E aí, vamos falar de Evita.
Adoro a Evita!
Contesto e ponho em dúvida a figura de Juan Domingo Perón, mas não a de Evita. Digo até que foi ela quem deu ao marido a influência que lhe rendeu os seus momentos mais edificantes.
Veja bem!
Perón chegou ao poder pelo golpe militar promovido pelo grupo GOU em 1943, em meio à Segunda Guerra. Ele e boa parte dos colegas flertavam com o fascismo, tendo o próprio conhecido a Itália de Mussolini e se acarinhado do regime. Na presidência entre 1946 e 1955, estabeleceu uma série de leis sociais com o respaldo da esposa com quem se casou em 1945, pouco depois da tentativa que fizeram de derrubá-lo e do retorno triunfal no mítico 17 de outubro de 1945 (o “Dia da Lealdade”, pros peronistas). Mas foram os melhores anos de Perón, desde que ele, como responsável pela pasta do Trabalho, conheceu Eva num evento ocorrido após o terremoto que afetou San Juan.
É, sem dúvida, seu momento mais humanista. Leis sociais, voto feminino, a Fundação Evita estendendo a mão a idosos, crianças e mulheres vulneráveis. Um show de medidas sociais relevantes.
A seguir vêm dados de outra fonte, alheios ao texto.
2702.441 (emmamglass/bacterialvaginosis_interactions): Propanoate metabolism
Organism: Gardnerella vaginalis
5 reactions and 6 genes.
The model file names no subsystems; reactions are grouped by the subsystem or pathway that their identifiers have in BiGG, VMH, KEGG or MetaCyc.

1. 2-Hydroxybutyrate:NAD+ oxidoreductase, EC 1.1.1.27
   2-Hydroxybutyrate + NAD <=> 2-Oxobutyrate + NADH + H+  (cytosol)
   Genes: gvh:HMPREF9231_0845 or gvg:HMPREF0421_20527

2. 2-Oxobutanoate formate lyase, EC 2.3.1.-, 2.3.1.54
   CoA + 2-Oxobutyrate <=> Formate + Propionyl-CoA  (cytosol)
   Genes: gvg:HMPREF0421_20633

3. PTAALT-RXN, EC 2.3.1.-, 2.3.1.222, 2.3.1.8
   Propionyl-CoA + Phosphate <=> Propionyl phosphate + CoA  (cytosol)
   Genes: gvh:HMPREF9231_0975

4. ATP:propanoate phosphotransferase, EC 2.7.2.1, 2.7.2.15
   Propionate + ATP <=> ADP + Propionyl phosphate  (cytosol)
   Genes: gvh:HMPREF9231_0976

5. Propane-1,2-diol:NAD+ oxidoreductase, EC 1.1.1.77
   1,2-Propanediol + NAD <=> NADH + H+ + L-Lactaldehyde  (cytosol)
   Genes: gvh:HMPREF9231_0868

Genes: gvh:HMPREF9231_0975, gvh:HMPREF9231_0845, gvg:HMPREF0421_20527, gvh:HMPREF9231_0868, gvh:HMPREF9231_0976, gvg:HMPREF0421_20633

Em 1973, quando Perón voltou do exílio na Espanha, sendo eleito meses depois com a renúncia do presidente títere Hector Cámpora, foi todo o contrário. Evita tinha morrido em 1952, e a nova esposa, Isabelita, com seu assessor López Rega, era a face obscura da repressão e da violência de extrema direita. Tanto é assim que os militares golpistas de entre 1976 e 1983 tentaram aprovar um indulto que retroagiria a 1973. Mesma turma!
Logo, eu procuro separar as figuras de Perón e Evita.
Falemos agora sobre a relação entre essa impressionante jovem e Israel. Sim, jovem. Perceba que, quando morreu, em 26 de julho de 1952, Evita tinha só 33 anos. Isso significa que a sua obra foi realizada quando contava com 20 e poucos anos. Ou seja, era uma moça idealista com toda a sensibilidade feminina, realizando sonhos e buscando realmente um mundo melhor.
E o que Israel tem com isso, direitistas impacientes, esquerdistas incrédulos e centristas curiosos? Vamos aos fatos.
Em primeiro lugar, é importantíssimo lembrar com honras ao mérito que o governo peronista foi o primeiro da América Latina a estabelecer um acordo comercial bilateral com Israel. E, ao mesmo tempo, a Fundação Eva Perón enviou roupas e medicamentos de barco para o porto de Haifa em seguida à independência do Estado judeu. Em 1951, a ministra do Trabalho israelense Golda Meir foi à Argentina e agradeceu pessoalmente pelas doações a Evita, de quem se tornou uma boa amiga.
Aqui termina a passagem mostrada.